That’s why I wish I’d had the nerve to give Dowd more of a push for her truly devastating performance in Compliance as a fast food manager who is manipulated into doing terrible things by a man who calls her restaurant and says he is a cop investigating one of her young employees.
As EW’s new Oscar writer, I’ve highlighted a number of wildcard “Consider This” suggestions, most of whom were far darker horses than Dowd. She’s one of those longtime working actors whose face you know even if her name isn’t a household one. She was Tom Hanks’ sister in Philadelphia, the veterinarian in Marley & Me, and Natalie Portman’s mom in Garden State – among dozens of others. Her performance in Compliance as the subservient manager who allows terrible things to happen to her teenage co-worker (Don’t Trust the B’s Dreama Walker) shows how a longtime character actress can also be a star — when given the chance.
I listed her work in Compliance (which was written and directed by Craig Zobel) among the supporting actress longshots in EW’s early November look at the race – but as I look back at my picks for MovieCityNews.com’s Gurus o’ Gold, I never ranked Dowd as one of my favorites. I suppose I was trying to “guess right,” and — for better or worse — prioritized that above advocacy.
There are arguments to be made for playing it safe: On one hand, it’s important to reflect what voters are saying, and this little indie thriller – with its shocking story that divides audiences — never had the money to make a strong campaign push, so it was never fully on Academy voters’ radars.
But there’s also a case to be made that doing that is part of the job of Oscar writers such as myself. We have a platform that can serve a purpose beyond just, “Look at me, I’m a good guesser!” There’s value in pushing for what you think is right – or at least worthwhile (which, ironically, is the central theme of Compliance, too.)
When Dowd won best supporting actress from the National Board of Review, all this nebulous goodwill toward her work seemed to coalesce. Though still a longshot, awards possibilities began to seem more legit. Eight film critics groups nominated her for the role, and she’s a supporting actress contender at the Broadcast Film Critics Association Awards and the Independent Spirit Awards.
Though the distributor wasn’t interested in spending the money, the mom of three and her husband put together $13,000 to have screeners of Compliance sent out to the Hollywood awards community – an admirable act of faith, first reported by Scott Feinberg of The Hollywood Reporter. If you don’t believe in yourself, why should anyone else?
Dowd is still only a remote possibility for that elusive supporting actress Oscar nomination, but I’ve started to believe in her, too. Why not push back against the pack, even if it’s late in the game?
Entertainment Weekly: Ann, I love the work you did in Compliance, and thought you had an early shot – but I feel terrible for abandoning ship.
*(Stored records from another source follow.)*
53. 5-methyl-trans-hex-2-enoyl-ACPNAD+ oxidoreductase (A-specific), EC 1.3.1.9
   5-methyl-trans-hex-2-enoyl-ACP + proton + Nicotinamide adenine dinucleotide - reduced => 5-methyl-hexanoyl-ACP + Nicotinamide adenine dinucleotide  (cytoplasm)
   Genes: KPNIH8_RS08925

54. 5-methyl-hexanoyl-ACPmalonyl-[acyl-carrier-protein] C-acyltransferase (decarboxylating), EC 2.3.1.41
   5-methyl-hexanoyl-ACP + proton + Malonyl-[acyl-carrier protein] => 7-methyl-3-oxo-octanoyl-ACP + acyl carrier protein + Carbon dioxide  (cytoplasm)
   Genes: (KPNIH8_RS09160 or KPNIH8_RS11090) and KPNIH8_RS11070

55. 7-methyl-3-oxo-octanoyl-ACPNADP+ oxidoreductase, EC 1.1.1.100
   7-methyl-3-oxo-octanoyl-ACP + proton + Nicotinamide adenine dinucleotide phosphate - reduced <=> 7-methyl-3-hydroxy-octanoyl-ACP + Nicotinamide adenine dinucleotide phosphate  (cytoplasm)
   Genes: KPNIH8_RS14245 or KPNIH8_RS11080 or KPNIH8_RS06195 or KPNIH8_RS26055 or KPNIH8_RS24910

56. 7-methyl-3-hydroxy-octanoyl-ACP hydro-lyase, EC 4.2.1.59
   7-methyl-3-hydroxy-octanoyl-ACP => 7-methyl-trans-oct-2-enoyl-ACP + Water  (cytoplasm)

57. 7-methyl-trans-oct-2-enoyl-ACPNAD+ oxidoreductase (A-specific), EC 1.3.1.9
   7-methyl-trans-oct-2-enoyl-ACP + proton + Nicotinamide adenine dinucleotide - reduced => 7-methyl-octanoyl-ACP + Nicotinamide adenine dinucleotide  (cytoplasm)
   Genes: KPNIH8_RS08925

58. 7-methyl-octanoyl-ACPmalonyl-[acyl-carrier-protein] C-acyltransferase (decarboxylating), EC 2.3.1.41
   7-methyl-octanoyl-ACP + proton + Malonyl-[acyl-carrier protein] => 9-methyl-3-oxo-decanoyl-ACP + acyl carrier protein + Carbon dioxide  (cytoplasm)
   Genes: (KPNIH8_RS09160 or KPNIH8_RS11090) and KPNIH8_RS11070

59. 9-methyl-3-oxo-decanoyl-ACPNADP+ oxidoreductase, EC 1.1.1.100
   9-methyl-3-oxo-decanoyl-ACP + proton + Nicotinamide adenine dinucleotide phosphate - reduced <=> 9-methyl-3-hydroxy-decanoyl-ACP + Nicotinamide adenine dinucleotide phosphate  (cytoplasm)
   Genes: KPNIH8_RS06195 or KPNIH8_RS11080 or KPNIH8_RS14245 or KPNIH8_RS24910 or KPNIH8_RS26055

60. 9-methyl-3-hydroxy-decanoyl-ACP hydro-lyase, EC 4.2.1.59
   9-methyl-3-hydroxy-decanoyl-ACP => 9-methyl-trans-dec-2-enoyl-ACP + Water  (cytoplasm)

61. 9-methyl-trans-dec-2-enoyl-ACPNAD+ oxidoreductase (A-specific), EC 1.3.1.9
   9-methyl-trans-dec-2-enoyl-ACP + proton + Nicotinamide adenine dinucleotide - reduced => 9-methyl-decanoyl-ACP + Nicotinamide adenine dinucleotide  (cytoplasm)
   Genes: KPNIH8_RS08925

62. 9-methyl-decanoyl-ACPmalonyl-[acyl-carrier-protein] C-acyltransferase (decarboxylating), EC 2.3.1.41
   9-methyl-decanoyl-ACP + proton + Malonyl-[acyl-carrier protein] => 11-methyl-3-oxo-dodecanoyl-ACP + acyl carrier protein + Carbon dioxide  (cytoplasm)
   Genes: KPNIH8_RS11070 and (KPNIH8_RS09160 or KPNIH8_RS11090)

63. 11-methyl-3-oxo-dodecanoyl-ACPNADP+ oxidoreductase, EC 1.1.1.100
   11-methyl-3-oxo-dodecanoyl-ACP + proton + Nicotinamide adenine dinucleotide phosphate - reduced <=> 11-methyl-3-hydroxy-dodecanoyl-ACP + Nicotinamide adenine dinucleotide phosphate  (cytoplasm)
   Genes: KPNIH8_RS06195 or KPNIH8_RS11080 or KPNIH8_RS14245 or KPNIH8_RS24910 or KPNIH8_RS26055

64. 11-methyl-3-hydroxy-dodecanoyl-ACP hydro-lyase, EC 4.2.1.59
   11-methyl-3-hydroxy-dodecanoyl-ACP => 11-methyl-trans-dodec-2-enoyl-ACP + Water  (cytoplasm)

65. 11-methyl-trans-dodec-2-enoyl-ACPNAD+ oxidoreductase (A-specific), EC 1.3.1.9
   11-methyl-trans-dodec-2-enoyl-ACP + proton + Nicotinamide adenine dinucleotide - reduced => 11-methyl-dodecanoyl-ACP + Nicotinamide adenine dinucleotide  (cytoplasm)
   Genes: KPNIH8_RS08925

66. 4-methyl-3-oxo-hexanoyl-ACPmalonyl-[acyl-carrier-protein] C-acyltransferase (decarboxylating), EC 2.3.1.41
   2-methylbutanoyl-ACP,2-methylbutyryl-ACP + proton + Malonyl-[acyl-carrier protein] => 4-methyl-3-oxo-hexanoyl-ACP + acyl carrier protein + Carbon dioxide  (cytoplasm)
   Genes: KPNIH8_RS11070 and (KPNIH8_RS09160 or KPNIH8_RS11090)

67. 4-methyl-3-oxo-hexanoyl-ACPNADP+ oxidoreductase, EC 1.1.1.100
   4-methyl-3-oxo-hexanoyl-ACP + proton + Nicotinamide adenine dinucleotide phosphate - reduced <=> 4-methyl-3-hydroxy-hexanoyl-ACP + Nicotinamide adenine dinucleotide phosphate  (cytoplasm)
   Genes: KPNIH8_RS24910 or KPNIH8_RS26055 or KPNIH8_RS11080 or KPNIH8_RS06195 or KPNIH8_RS14245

I’m back on board. I’m rooting for you.
I love that … When you make a movie you do the best you can, and then let go. Whenever I saw something that said Oscar worthy performance, I almost fainted. I thought, ‘This is just heaven! My life’s going to change, career-wise, and so on.’ Then everything went silent and I thought, ‘Oh … but I thought that was going to happen.’
There’s a lot of campaigning that goes into it. But the National Board of Review award really rejuvenated things.
And suddenly it rose up again! It was very exciting, I’ll tell you. Very exciting.
CONTINUE THE INTERVIEW: Dowd on the shocked responses from ‘Compliance’ audiences…
Compliance is based on a true story, and even the most unsettling things in it really happened. But that has really disturbed for some moviegoers. What kind of reactions have you gotten?
People are triggered. And probably a lot of them hadn’t thought it through, so they were angry. The hope is that it doesn’t require having to repeat several times that this is in fact a true story. You hope people get the connection that, slow but sure, this is how it happened. It doesn’t happen to everyone, but to some degree we are all capable of deferring, and dropping our own compass.
You play a woman who does what she is told to do without questioning it. It’s very easy to sit in the audience and say, ‘I would behave differently.’
There was a premiere that Psychology Today hosted for us and that was bizarre. You can imagine a roomful of psychoanalysts looking at it. One woman in the back said, ‘It’s simply an IQ issue. That woman has to be so stupid, because we would not do that in this room.’ And somebody raised their hand and said ‘Well, I’m highly educated and I’m here to tell you that to some degree we would all comply. We’re all capable of it.’
This film is about that authoritarian impulse happening on a small scale, but of course it happens on grand historical scales, too. It’s a part of who we are, and that’s not a comfortable thing to live with. We all follow the pack, sometimes against our own judgment.
Another person said, ‘Do you think of this as an American phenomenon?’ I thought, ‘Uh, I beg your pardon?’ I mean, where do you go with that except Nazi Germany?
Human beings have a long history of obeying, even if it is something abhorrent to us. And it happens because the change comes in degree. Pat Healy [who plays the caller pretending to be a police detective] doesn’t start out by telling you to strip-search Dreama’s character. He starts small. And inch by inch, much more terrible things start to happen.
What we learn is to defer to authority. Do as your told. Speak when you’re spoken to. You’re short-circuited from a very early age to abandon your compass. I hope I would have said, ‘That is just bullsh-t.’ But not this woman. She was not wired that way.
How did it feel playing Sandra, since we all would like to think: I’m not her.
Someone asked, what was your first response when you read the script? I said, ‘Shame. I am ashamed.’ That was the central character of Sandra. At a very early age she was told her opinion did not matter, that she was not smart enough to choose on her own.
She strikes me as very lonely.
Isolated. Exactly. She’s very accustomed to being humiliated. She lives with her father. She’s going to marry this guy she can barely stand, just so she can be a married person. I can imagine her father saying, ‘Listen, fatty, you better grab this guy because nobody else will be asking.’
And that’s the catalysts for everything that happens, isn’t it? If the manager who took that call had had more confidence, or been a stronger person, she might have resisted this random person on the phone – or at least demanded some verification.
She lives externally, for sure, to please. Imagine this is a police officer and he’s saying, ‘Are you sure you didn’t do this work before? You’re like a deputy!’ And to her it’s just like, ‘Ah, say more!’ She’s thinking, ‘See, I always knew I was smart. Nobody else did. But he gets it – he sees that in me!’
Despite her flaws, did you find yourself liking Sandra at all – or was she someone you were glad to get some distance on when it was over?
I came to understand and really love this woman. I had deep sympathy for her. I can’t even imagine what her life is.
Whatever happens with the Oscars, I hope you enjoy this experience and that more people discover this movie because of it.
That’s the thing. You feel fortunate to have gotten the part. Craig Zobel is great as a writer and director, and he’s the nicest guy who walks, let me tell you. Talk about no ego, very collaborative, the whole thing. When I came in, I thought: ‘They must have already cast this part,’ because of the size of it and how great it was. I thought I was a safety. That happens. You’re called in to audition, and realize something else is at going on.
Yeah, sometimes filmmakers just want a read to hear how the role sounds as they refine the script.
But then I realized: This is for real. We’re really working on these scenes. And the next thing I knew I had it! I was like, What? Pinch me please!
Compliance debuts on DVD and VOD Jan. 8.